(Saved entries)
○ ○ ○
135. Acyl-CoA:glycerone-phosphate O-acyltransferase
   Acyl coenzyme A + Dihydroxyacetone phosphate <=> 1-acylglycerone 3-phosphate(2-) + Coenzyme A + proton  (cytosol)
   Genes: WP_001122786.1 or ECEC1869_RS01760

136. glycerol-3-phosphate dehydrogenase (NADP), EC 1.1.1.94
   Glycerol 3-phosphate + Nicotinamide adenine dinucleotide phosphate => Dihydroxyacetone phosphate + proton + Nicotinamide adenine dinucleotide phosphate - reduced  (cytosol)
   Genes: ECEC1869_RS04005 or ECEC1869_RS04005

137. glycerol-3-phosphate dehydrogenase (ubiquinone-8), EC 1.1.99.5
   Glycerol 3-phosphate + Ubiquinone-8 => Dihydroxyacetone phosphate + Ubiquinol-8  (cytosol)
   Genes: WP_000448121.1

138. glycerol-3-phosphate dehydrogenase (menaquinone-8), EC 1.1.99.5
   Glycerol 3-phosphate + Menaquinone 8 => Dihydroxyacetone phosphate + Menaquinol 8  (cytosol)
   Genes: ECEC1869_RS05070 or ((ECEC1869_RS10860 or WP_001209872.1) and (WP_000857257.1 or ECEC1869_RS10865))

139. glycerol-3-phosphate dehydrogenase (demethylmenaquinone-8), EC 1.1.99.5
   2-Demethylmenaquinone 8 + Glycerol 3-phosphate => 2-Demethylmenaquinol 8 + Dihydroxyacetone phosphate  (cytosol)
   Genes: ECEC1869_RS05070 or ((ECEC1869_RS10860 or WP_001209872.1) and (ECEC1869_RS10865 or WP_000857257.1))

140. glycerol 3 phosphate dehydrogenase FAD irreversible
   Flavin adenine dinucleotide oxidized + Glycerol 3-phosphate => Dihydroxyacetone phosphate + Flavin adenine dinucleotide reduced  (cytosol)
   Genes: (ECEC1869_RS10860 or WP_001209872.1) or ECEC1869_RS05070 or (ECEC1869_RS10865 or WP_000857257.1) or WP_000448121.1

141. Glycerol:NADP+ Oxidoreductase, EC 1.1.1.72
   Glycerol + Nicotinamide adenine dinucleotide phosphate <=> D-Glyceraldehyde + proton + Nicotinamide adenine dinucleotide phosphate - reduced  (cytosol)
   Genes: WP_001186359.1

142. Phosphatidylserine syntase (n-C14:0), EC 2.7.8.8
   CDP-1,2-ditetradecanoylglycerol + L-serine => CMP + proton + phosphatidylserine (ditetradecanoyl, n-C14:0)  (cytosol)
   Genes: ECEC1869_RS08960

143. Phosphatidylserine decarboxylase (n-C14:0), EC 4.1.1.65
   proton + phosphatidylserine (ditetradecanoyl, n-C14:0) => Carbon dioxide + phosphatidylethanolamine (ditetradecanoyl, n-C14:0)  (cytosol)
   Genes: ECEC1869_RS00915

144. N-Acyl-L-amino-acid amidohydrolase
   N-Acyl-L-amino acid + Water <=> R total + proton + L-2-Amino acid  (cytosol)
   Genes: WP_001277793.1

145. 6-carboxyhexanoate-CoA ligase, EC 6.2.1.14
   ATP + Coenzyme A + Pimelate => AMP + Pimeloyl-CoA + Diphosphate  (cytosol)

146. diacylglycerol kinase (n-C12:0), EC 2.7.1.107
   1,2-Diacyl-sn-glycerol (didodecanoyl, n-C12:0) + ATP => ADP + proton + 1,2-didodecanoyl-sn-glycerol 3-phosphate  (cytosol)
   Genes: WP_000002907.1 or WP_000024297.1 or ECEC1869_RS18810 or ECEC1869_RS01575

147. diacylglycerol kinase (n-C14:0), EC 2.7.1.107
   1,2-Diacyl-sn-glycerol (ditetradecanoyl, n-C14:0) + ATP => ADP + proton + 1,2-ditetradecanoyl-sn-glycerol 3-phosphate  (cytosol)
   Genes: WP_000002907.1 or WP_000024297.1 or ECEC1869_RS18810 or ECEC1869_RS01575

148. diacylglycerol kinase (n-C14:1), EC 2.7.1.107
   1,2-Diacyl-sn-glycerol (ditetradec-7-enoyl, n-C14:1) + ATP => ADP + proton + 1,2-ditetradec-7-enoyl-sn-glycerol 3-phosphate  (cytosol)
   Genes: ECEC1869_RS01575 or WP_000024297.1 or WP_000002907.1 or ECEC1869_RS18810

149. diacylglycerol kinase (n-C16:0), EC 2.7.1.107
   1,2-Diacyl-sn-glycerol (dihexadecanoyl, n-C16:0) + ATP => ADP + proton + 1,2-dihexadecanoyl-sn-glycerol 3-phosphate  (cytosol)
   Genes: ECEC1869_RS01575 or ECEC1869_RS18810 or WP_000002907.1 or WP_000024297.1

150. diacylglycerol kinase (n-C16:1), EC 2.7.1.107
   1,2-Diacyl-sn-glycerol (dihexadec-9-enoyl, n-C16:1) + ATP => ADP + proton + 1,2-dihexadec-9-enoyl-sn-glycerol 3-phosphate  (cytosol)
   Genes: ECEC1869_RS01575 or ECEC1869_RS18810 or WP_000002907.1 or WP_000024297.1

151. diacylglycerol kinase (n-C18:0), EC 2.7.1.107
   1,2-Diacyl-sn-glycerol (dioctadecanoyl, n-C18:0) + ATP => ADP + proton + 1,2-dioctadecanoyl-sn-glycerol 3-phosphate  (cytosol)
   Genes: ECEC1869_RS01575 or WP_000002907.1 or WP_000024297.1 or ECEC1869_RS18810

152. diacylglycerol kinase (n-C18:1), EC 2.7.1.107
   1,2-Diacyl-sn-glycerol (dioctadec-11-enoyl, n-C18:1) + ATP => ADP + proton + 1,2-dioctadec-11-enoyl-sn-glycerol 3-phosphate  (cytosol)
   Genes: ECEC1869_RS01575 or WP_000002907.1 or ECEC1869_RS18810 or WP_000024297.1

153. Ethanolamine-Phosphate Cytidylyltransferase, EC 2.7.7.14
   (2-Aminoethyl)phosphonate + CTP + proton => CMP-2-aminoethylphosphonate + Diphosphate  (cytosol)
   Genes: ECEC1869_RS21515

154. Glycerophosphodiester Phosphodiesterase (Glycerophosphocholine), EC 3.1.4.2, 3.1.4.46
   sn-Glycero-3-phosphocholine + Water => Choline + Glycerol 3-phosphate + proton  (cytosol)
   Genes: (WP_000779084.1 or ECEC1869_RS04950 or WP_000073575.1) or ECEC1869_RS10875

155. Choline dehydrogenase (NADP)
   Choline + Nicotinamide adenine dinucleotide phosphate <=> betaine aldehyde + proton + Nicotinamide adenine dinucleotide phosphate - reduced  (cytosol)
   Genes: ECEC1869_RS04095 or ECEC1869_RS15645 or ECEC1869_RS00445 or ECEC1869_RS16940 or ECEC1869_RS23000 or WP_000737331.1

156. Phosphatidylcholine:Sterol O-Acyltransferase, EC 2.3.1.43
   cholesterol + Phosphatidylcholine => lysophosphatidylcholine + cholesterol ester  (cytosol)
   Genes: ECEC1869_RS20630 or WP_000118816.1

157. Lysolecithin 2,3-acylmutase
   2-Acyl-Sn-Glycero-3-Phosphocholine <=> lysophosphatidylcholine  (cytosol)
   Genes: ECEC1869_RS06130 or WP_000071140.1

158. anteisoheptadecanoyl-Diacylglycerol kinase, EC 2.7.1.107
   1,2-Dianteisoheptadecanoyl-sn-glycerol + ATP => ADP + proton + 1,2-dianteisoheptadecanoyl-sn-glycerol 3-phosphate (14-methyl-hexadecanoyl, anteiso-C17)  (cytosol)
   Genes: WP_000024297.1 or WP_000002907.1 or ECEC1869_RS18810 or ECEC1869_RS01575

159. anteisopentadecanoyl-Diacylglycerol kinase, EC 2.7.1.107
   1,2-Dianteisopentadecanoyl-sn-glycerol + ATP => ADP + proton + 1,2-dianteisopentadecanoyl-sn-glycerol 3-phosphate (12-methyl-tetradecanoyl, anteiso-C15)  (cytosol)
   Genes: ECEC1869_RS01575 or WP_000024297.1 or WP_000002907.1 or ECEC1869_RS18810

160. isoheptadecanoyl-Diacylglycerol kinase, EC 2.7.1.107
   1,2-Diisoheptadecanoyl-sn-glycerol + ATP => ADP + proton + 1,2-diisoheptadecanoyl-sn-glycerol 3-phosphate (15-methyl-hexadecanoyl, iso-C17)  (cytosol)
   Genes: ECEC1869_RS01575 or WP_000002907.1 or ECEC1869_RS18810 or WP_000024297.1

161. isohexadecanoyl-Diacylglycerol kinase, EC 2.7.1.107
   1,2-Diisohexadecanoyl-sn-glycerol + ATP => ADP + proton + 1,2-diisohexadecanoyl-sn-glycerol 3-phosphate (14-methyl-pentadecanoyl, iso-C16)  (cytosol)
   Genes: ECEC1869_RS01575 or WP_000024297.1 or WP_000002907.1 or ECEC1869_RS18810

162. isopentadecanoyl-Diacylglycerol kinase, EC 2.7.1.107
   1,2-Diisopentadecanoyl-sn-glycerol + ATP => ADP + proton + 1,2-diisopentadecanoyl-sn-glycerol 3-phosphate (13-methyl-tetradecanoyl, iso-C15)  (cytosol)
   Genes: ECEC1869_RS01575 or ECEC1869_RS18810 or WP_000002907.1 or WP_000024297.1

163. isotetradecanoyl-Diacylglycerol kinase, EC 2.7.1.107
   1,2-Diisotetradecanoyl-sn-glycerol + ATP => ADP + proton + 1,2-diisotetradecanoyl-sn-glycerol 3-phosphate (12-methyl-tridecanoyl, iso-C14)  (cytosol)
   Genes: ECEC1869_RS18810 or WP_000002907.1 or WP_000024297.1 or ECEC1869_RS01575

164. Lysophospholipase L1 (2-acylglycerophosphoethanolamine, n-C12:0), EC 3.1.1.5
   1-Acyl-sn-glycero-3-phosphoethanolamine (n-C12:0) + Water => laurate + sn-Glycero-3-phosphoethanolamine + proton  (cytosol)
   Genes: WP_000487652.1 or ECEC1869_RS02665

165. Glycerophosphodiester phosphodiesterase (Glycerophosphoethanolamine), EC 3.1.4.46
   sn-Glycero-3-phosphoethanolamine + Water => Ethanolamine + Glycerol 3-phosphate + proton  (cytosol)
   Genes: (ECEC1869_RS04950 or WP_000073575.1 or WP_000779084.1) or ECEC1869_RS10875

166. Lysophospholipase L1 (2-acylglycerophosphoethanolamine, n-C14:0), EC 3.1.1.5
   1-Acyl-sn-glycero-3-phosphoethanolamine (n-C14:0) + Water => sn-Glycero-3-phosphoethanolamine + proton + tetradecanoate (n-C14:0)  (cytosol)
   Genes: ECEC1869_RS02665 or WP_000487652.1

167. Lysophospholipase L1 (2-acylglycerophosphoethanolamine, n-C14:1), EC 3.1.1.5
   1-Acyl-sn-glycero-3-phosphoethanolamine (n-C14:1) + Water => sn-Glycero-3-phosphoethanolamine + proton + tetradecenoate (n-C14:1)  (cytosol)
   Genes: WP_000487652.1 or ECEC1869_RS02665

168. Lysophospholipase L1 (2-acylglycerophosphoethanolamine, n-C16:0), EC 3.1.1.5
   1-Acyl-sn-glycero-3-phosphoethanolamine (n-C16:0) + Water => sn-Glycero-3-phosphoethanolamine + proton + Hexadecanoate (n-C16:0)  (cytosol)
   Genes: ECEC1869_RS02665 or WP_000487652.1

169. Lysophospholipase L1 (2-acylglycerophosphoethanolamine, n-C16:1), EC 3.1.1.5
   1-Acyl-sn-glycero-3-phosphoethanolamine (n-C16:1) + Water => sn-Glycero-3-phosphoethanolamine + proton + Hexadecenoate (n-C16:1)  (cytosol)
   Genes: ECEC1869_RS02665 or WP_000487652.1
○ ○ ○
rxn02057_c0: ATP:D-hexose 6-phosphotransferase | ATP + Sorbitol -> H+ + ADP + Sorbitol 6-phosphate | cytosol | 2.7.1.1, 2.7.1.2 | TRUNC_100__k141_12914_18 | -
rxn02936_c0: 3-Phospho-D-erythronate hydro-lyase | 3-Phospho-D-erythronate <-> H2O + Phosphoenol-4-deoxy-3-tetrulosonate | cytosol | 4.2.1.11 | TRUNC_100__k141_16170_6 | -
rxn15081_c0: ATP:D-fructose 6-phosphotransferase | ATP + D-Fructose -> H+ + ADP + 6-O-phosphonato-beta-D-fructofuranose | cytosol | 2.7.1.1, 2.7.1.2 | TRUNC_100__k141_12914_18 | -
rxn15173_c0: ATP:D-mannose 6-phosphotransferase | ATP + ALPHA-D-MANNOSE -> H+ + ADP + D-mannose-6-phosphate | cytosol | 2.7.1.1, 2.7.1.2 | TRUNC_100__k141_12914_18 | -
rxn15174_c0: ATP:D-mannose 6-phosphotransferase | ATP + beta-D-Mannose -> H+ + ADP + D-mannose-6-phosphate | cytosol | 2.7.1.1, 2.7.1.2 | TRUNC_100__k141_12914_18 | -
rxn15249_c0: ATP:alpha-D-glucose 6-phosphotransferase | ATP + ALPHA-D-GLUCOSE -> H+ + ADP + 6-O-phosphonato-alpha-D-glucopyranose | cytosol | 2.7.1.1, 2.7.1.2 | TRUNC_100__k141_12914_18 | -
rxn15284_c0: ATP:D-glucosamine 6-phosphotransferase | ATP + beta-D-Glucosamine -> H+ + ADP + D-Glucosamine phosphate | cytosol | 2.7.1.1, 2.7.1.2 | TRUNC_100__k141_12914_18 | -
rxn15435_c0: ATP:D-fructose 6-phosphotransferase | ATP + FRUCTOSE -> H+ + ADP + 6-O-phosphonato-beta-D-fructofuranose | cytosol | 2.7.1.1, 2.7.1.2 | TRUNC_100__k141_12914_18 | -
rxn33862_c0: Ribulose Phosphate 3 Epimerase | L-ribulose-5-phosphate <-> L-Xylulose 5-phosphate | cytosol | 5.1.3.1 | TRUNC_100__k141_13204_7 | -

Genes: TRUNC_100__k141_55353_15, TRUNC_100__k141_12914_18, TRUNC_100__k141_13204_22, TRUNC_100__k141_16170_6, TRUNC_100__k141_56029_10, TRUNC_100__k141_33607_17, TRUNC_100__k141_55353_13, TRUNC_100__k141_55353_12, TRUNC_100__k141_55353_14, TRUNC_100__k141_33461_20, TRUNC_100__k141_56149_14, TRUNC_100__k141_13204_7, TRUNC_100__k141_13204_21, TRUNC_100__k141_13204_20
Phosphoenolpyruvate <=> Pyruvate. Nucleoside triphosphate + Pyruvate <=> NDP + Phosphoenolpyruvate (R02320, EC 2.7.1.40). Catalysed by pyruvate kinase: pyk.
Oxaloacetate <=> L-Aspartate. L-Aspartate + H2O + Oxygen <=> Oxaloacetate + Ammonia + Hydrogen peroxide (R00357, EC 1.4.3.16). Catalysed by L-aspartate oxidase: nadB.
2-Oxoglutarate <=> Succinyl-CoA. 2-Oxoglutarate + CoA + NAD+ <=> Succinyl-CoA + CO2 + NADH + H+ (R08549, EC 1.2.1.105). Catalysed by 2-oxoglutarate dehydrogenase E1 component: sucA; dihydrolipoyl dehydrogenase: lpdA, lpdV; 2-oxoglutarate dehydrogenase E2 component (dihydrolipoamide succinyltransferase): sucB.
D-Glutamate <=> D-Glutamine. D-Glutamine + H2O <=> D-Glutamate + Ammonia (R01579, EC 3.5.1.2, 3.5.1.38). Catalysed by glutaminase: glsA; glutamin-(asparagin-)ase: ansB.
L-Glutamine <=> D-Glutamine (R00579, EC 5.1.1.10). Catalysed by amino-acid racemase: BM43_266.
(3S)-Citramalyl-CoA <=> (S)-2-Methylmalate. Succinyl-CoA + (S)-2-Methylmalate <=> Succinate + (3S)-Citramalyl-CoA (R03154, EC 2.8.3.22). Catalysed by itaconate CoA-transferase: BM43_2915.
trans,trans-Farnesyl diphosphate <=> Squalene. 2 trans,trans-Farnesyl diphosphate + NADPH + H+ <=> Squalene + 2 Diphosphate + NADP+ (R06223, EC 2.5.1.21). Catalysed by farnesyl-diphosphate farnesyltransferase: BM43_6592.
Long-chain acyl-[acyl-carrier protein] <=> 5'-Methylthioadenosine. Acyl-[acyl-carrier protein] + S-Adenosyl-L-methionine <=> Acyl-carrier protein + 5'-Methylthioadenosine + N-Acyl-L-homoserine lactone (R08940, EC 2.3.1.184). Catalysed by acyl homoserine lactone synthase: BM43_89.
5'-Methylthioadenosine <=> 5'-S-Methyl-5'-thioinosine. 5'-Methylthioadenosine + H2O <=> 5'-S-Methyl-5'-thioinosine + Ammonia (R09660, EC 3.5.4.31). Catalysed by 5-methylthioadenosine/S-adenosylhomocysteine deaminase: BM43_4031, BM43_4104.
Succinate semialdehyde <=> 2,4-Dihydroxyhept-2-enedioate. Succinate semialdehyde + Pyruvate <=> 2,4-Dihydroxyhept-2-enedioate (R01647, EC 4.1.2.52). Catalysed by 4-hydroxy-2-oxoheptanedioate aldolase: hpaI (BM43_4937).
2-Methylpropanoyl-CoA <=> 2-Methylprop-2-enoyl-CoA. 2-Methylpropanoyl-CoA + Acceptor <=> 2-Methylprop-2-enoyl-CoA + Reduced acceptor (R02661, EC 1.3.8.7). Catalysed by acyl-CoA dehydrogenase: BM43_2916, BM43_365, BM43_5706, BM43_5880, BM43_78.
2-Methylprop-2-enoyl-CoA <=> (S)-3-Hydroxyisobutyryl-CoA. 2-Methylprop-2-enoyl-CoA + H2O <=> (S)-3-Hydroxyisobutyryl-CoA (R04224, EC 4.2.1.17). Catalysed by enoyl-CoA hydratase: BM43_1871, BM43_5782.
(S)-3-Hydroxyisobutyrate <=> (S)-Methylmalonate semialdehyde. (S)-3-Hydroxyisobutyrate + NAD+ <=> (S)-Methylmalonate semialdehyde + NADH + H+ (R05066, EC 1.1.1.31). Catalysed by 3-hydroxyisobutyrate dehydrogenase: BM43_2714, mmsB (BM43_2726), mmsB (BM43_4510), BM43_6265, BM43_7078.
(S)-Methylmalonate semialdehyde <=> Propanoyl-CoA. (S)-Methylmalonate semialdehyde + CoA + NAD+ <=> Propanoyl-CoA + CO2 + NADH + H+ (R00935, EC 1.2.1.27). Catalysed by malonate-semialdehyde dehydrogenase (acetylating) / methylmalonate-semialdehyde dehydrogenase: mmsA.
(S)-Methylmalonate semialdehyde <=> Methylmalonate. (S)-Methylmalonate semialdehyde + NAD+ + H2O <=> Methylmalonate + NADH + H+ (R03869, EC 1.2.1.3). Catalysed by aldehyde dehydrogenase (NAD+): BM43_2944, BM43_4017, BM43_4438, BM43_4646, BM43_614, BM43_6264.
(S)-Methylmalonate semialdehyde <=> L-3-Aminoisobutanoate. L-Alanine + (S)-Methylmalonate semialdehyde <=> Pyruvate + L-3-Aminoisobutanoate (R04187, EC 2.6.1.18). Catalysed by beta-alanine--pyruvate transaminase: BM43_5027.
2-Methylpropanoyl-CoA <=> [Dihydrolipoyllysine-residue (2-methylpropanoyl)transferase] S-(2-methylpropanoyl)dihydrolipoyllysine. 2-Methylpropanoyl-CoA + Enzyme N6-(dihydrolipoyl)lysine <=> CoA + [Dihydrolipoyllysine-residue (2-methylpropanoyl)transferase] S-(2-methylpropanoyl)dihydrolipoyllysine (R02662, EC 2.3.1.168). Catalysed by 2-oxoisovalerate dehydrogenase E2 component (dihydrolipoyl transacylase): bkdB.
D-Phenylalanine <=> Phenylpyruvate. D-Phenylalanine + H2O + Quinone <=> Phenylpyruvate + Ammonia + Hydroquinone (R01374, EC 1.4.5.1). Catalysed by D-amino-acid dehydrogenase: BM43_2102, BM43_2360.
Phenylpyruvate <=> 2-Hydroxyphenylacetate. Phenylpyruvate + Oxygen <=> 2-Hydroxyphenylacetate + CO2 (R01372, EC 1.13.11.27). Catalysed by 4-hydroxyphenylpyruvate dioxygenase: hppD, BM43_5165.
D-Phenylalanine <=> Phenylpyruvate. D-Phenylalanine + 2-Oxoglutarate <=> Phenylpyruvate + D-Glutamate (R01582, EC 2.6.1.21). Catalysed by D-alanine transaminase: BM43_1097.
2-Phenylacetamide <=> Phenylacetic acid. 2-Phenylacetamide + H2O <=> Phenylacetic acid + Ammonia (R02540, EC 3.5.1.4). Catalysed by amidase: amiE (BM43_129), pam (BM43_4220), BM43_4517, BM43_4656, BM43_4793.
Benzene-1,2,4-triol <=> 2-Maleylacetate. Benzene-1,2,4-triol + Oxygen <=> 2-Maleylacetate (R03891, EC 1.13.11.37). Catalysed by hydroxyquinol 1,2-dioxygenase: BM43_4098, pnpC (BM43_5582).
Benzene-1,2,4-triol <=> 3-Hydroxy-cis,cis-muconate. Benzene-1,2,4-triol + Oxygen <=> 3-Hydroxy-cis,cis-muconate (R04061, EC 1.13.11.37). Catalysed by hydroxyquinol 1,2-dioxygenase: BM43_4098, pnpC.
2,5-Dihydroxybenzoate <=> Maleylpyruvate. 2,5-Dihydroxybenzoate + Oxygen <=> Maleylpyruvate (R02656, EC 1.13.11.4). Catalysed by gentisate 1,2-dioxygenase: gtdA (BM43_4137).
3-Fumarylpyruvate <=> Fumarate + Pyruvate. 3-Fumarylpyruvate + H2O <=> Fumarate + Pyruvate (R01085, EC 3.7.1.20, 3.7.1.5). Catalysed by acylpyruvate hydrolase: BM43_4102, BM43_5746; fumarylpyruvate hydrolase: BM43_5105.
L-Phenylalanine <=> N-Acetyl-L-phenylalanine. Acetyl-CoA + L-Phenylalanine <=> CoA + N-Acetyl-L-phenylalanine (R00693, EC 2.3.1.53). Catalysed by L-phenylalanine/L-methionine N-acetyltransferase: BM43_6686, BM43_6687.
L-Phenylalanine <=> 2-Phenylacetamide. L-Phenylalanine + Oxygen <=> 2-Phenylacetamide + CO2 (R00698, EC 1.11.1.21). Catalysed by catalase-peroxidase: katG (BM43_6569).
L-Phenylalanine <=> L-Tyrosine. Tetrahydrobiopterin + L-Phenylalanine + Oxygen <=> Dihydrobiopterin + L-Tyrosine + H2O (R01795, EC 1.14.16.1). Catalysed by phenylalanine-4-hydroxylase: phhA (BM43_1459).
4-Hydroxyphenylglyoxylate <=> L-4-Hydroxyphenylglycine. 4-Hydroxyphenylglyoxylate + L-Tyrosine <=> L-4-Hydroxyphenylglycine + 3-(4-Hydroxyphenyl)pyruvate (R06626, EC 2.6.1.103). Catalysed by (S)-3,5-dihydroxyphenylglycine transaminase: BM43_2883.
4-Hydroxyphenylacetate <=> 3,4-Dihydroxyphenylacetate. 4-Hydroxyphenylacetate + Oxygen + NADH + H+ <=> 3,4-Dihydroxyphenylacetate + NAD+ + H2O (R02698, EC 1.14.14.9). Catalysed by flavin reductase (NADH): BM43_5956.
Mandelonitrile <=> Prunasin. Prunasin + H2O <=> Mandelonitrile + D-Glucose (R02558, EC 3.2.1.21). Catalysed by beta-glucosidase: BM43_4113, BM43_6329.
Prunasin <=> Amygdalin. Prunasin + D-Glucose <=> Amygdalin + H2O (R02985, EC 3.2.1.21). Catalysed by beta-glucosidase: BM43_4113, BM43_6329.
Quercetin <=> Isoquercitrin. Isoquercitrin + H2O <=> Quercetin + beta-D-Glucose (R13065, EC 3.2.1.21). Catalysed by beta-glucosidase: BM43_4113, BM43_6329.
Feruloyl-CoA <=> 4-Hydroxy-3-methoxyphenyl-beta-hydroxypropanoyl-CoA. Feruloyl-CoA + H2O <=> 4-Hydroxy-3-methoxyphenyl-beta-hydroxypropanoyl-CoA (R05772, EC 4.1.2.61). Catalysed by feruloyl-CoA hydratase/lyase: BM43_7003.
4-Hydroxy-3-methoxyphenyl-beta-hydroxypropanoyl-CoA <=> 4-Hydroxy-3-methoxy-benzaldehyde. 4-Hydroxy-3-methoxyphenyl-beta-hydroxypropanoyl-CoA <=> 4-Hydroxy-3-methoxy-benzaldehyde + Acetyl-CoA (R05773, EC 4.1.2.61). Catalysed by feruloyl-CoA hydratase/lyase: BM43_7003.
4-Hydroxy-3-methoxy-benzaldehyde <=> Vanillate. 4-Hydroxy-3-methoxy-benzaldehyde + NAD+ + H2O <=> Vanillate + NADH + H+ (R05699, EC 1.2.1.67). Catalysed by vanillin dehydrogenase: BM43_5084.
○ ○ ○
* **WHAT TO PRODUCE**
Of the lines above, extract only those from the line with "135. Acyl-CoA:glycerone-phosphate O-acyltransferase" to the line with "Genes: WP_001186359.1", both included, exactly as written.

* **RESPONSE AREA**
135. Acyl-CoA:glycerone-phosphate O-acyltransferase
   Acyl coenzyme A + Dihydroxyacetone phosphate <=> 1-acylglycerone 3-phosphate(2-) + Coenzyme A + proton  (cytosol)
   Genes: WP_001122786.1 or ECEC1869_RS01760

136. glycerol-3-phosphate dehydrogenase (NADP), EC 1.1.1.94
   Glycerol 3-phosphate + Nicotinamide adenine dinucleotide phosphate => Dihydroxyacetone phosphate + proton + Nicotinamide adenine dinucleotide phosphate - reduced  (cytosol)
   Genes: ECEC1869_RS04005 or ECEC1869_RS04005

137. glycerol-3-phosphate dehydrogenase (ubiquinone-8), EC 1.1.99.5
   Glycerol 3-phosphate + Ubiquinone-8 => Dihydroxyacetone phosphate + Ubiquinol-8  (cytosol)
   Genes: WP_000448121.1

138. glycerol-3-phosphate dehydrogenase (menaquinone-8), EC 1.1.99.5
   Glycerol 3-phosphate + Menaquinone 8 => Dihydroxyacetone phosphate + Menaquinol 8  (cytosol)
   Genes: ECEC1869_RS05070 or ((ECEC1869_RS10860 or WP_001209872.1) and (WP_000857257.1 or ECEC1869_RS10865))

139. glycerol-3-phosphate dehydrogenase (demethylmenaquinone-8), EC 1.1.99.5
   2-Demethylmenaquinone 8 + Glycerol 3-phosphate => 2-Demethylmenaquinol 8 + Dihydroxyacetone phosphate  (cytosol)
   Genes: ECEC1869_RS05070 or ((ECEC1869_RS10860 or WP_001209872.1) and (ECEC1869_RS10865 or WP_000857257.1))

140. glycerol 3 phosphate dehydrogenase FAD irreversible
   Flavin adenine dinucleotide oxidized + Glycerol 3-phosphate => Dihydroxyacetone phosphate + Flavin adenine dinucleotide reduced  (cytosol)
   Genes: (ECEC1869_RS10860 or WP_001209872.1) or ECEC1869_RS05070 or (ECEC1869_RS10865 or WP_000857257.1) or WP_000448121.1

141. Glycerol:NADP+ Oxidoreductase, EC 1.1.1.72
   Glycerol + Nicotinamide adenine dinucleotide phosphate <=> D-Glyceraldehyde + proton + Nicotinamide adenine dinucleotide phosphate - reduced  (cytosol)
   Genes: WP_001186359.1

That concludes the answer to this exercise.